Exercise prompt – Take from the records below each line that holds "family".

───── Data

Human immunodeficiency virus 1 Nef (gene: nef)
Homo sapiens, Enrichr library Virus-Host PPI P-HIPSTer 2020

Set type: human proteins that interact, or are predicted to interact, with a virus or viral protein
Resource: http://phipster.org/

Genes (81):
- CRK (CRK proto-oncogene, adaptor protein)
- DLG2 (discs large MAGUK scaffold protein 2)
- B2M (beta-2-microglobulin)
- SLA2 (Src like adaptor 2)
- DOCK1 (dedicator of cytokinesis 1)
- PACSIN1 (protein kinase C and casein kinase substrate in neurons 1)
- GRAPL (GRB2 related adaptor protein like)
- NOXA1 (NADPH oxidase activator 1)
- BLK (BLK proto-oncogene, Src family tyrosine kinase)
- STAC2 (SH3 and cysteine rich domain 2)
- PPP1R13B (protein phosphatase 1 regulatory subunit 13B)
- SH3D19 (SH3 domain containing 19)
- EPS8L1 (EPS8 signaling adaptor L1)
- BCAR1 (BCAR1 scaffold protein, Cas family member)
- ATM (ATM serine/threonine kinase)
- SHANK3 (SH3 and multiple ankyrin repeat domains 3)
- TNK2 (tyrosine kinase non receptor 2)
- ABL2 (ABL proto-oncogene 2, non-receptor tyrosine kinase)
- UBASH3A (ubiquitin associated and SH3 domain containing A)
- ITSN1 (intersectin 1)
- NCKIPSD (NCK interacting protein with SH3 domain)
- MYO1E (myosin IE)
- STAT3 (signal transducer and activator of transcription 3)
- SH3BP4 (SH3 domain binding protein 4)
- GRB2 (growth factor receptor bound protein 2)
- RIMBP3B (RIMS binding protein 3B)
- MAP3K9 (mitogen-activated protein kinase kinase kinase 9)
- SPTAN1 (spectrin alpha, non-erythrocytic 1)
- KALRN (kalirin RhoGEF kinase)
- CTTN (cortactin)
- TERF2 (telomeric repeat binding factor 2)
- ABI3 (ABI family member 3)
- MATK (megakaryocyte-associated tyrosine kinase)
- RIMBP3 (RIMS binding protein 3)
- SH3YL1 (SH3 and SYLF domain containing 1)
- SORBS2 (sorbin and SH3 domain containing 2)
- ITK (IL2 inducible T cell kinase)
- SH3KBP1 (SH3 domain containing kinase binding protein 1)
- FYN (FYN proto-oncogene, Src family tyrosine kinase)
- CD2AP (CD2 associated protein)
- HCK (HCK proto-oncogene, Src family tyrosine kinase)
- DLG3 (discs large MAGUK scaffold protein 3)
- STAC3 (SH3 and cysteine rich domain 3)
- ABL1 (ABL proto-oncogene 1, non-receptor tyrosine kinase)
- FRK (fyn related Src family tyrosine kinase)
- NCF4 (neutrophil cytosolic factor 4)
- Q66K37
- DOCK5 (dedicator of cytokinesis 5)
- TNK1 (tyrosine kinase non receptor 1)
- MAP3K10 (mitogen-activated protein kinase kinase kinase 10)
- DOCK4 (dedicator of cytokinesis 4)
- NCK1 (NCK adaptor protein 1)
- PLCG1 (phospholipase C gamma 1)
- SLA (Src like adaptor)
- GRAP2 (GRB2 related adaptor protein 2)
- TXK (TXK tyrosine kinase)
- MIA3 (MIA SH3 domain ER export factor 3)
- MIA (MIA SH3 domain containing)
- PIK3R2 (phosphoinositide-3-kinase regulatory subunit 2)
- HCLS1 (hematopoietic cell-specific Lyn substrate 1)
- PRMT2 (protein arginine methyltransferase 2)
- FGR (FGR proto-oncogene, Src family tyrosine kinase)
- CSK (C-terminal Src kinase)
- SRGAP3 (SLIT-ROBO Rho GTPase activating protein 3)
- CRKL (CRK like proto-oncogene, adaptor protein)
- LCK (LCK proto-oncogene, Src family tyrosine kinase)
- SRMS (src-related kinase lacking C-terminal regulatory tyrosine and N-terminal myristylation sites)
- GRAP (GRB2 related adaptor protein)
- MNMIP1 (manchette microtubule inner protein 1)
- ARHGEF37 (Rho guanine nucleotide exchange factor 37)
- SNX18 (sorting nexin 18)
- SH3PXD2A (SH3 and PX domains 2A)
- MCF2L (MCF.2 cell line derived transforming sequence like)
- MIA2 (MIA SH3 domain ER export factor 2)
- SRC (SRC proto-oncogene, non-receptor tyrosine kinase)
- NPHP1 (nephrocystin 1)
- MPP1 (MAGUK p55 scaffold protein 1)
- SH3RF1 (SH3 domain containing ring finger 1)
- LYN (LYN proto-oncogene, Src family tyrosine kinase)
- NEBL (nebulette)
- DOCK2 (dedicator of cytokinesis 2)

──────────

Task response –
- BLK (BLK proto-oncogene, Src family tyrosine kinase)
- BCAR1 (BCAR1 scaffold protein, Cas family member)
- ABI3 (ABI family member 3)
- FYN (FYN proto-oncogene, Src family tyrosine kinase)
- HCK (HCK proto-oncogene, Src family tyrosine kinase)
- FRK (fyn related Src family tyrosine kinase)
- FGR (FGR proto-oncogene, Src family tyrosine kinase)
- LCK (LCK proto-oncogene, Src family tyrosine kinase)
- LYN (LYN proto-oncogene, Src family tyrosine kinase)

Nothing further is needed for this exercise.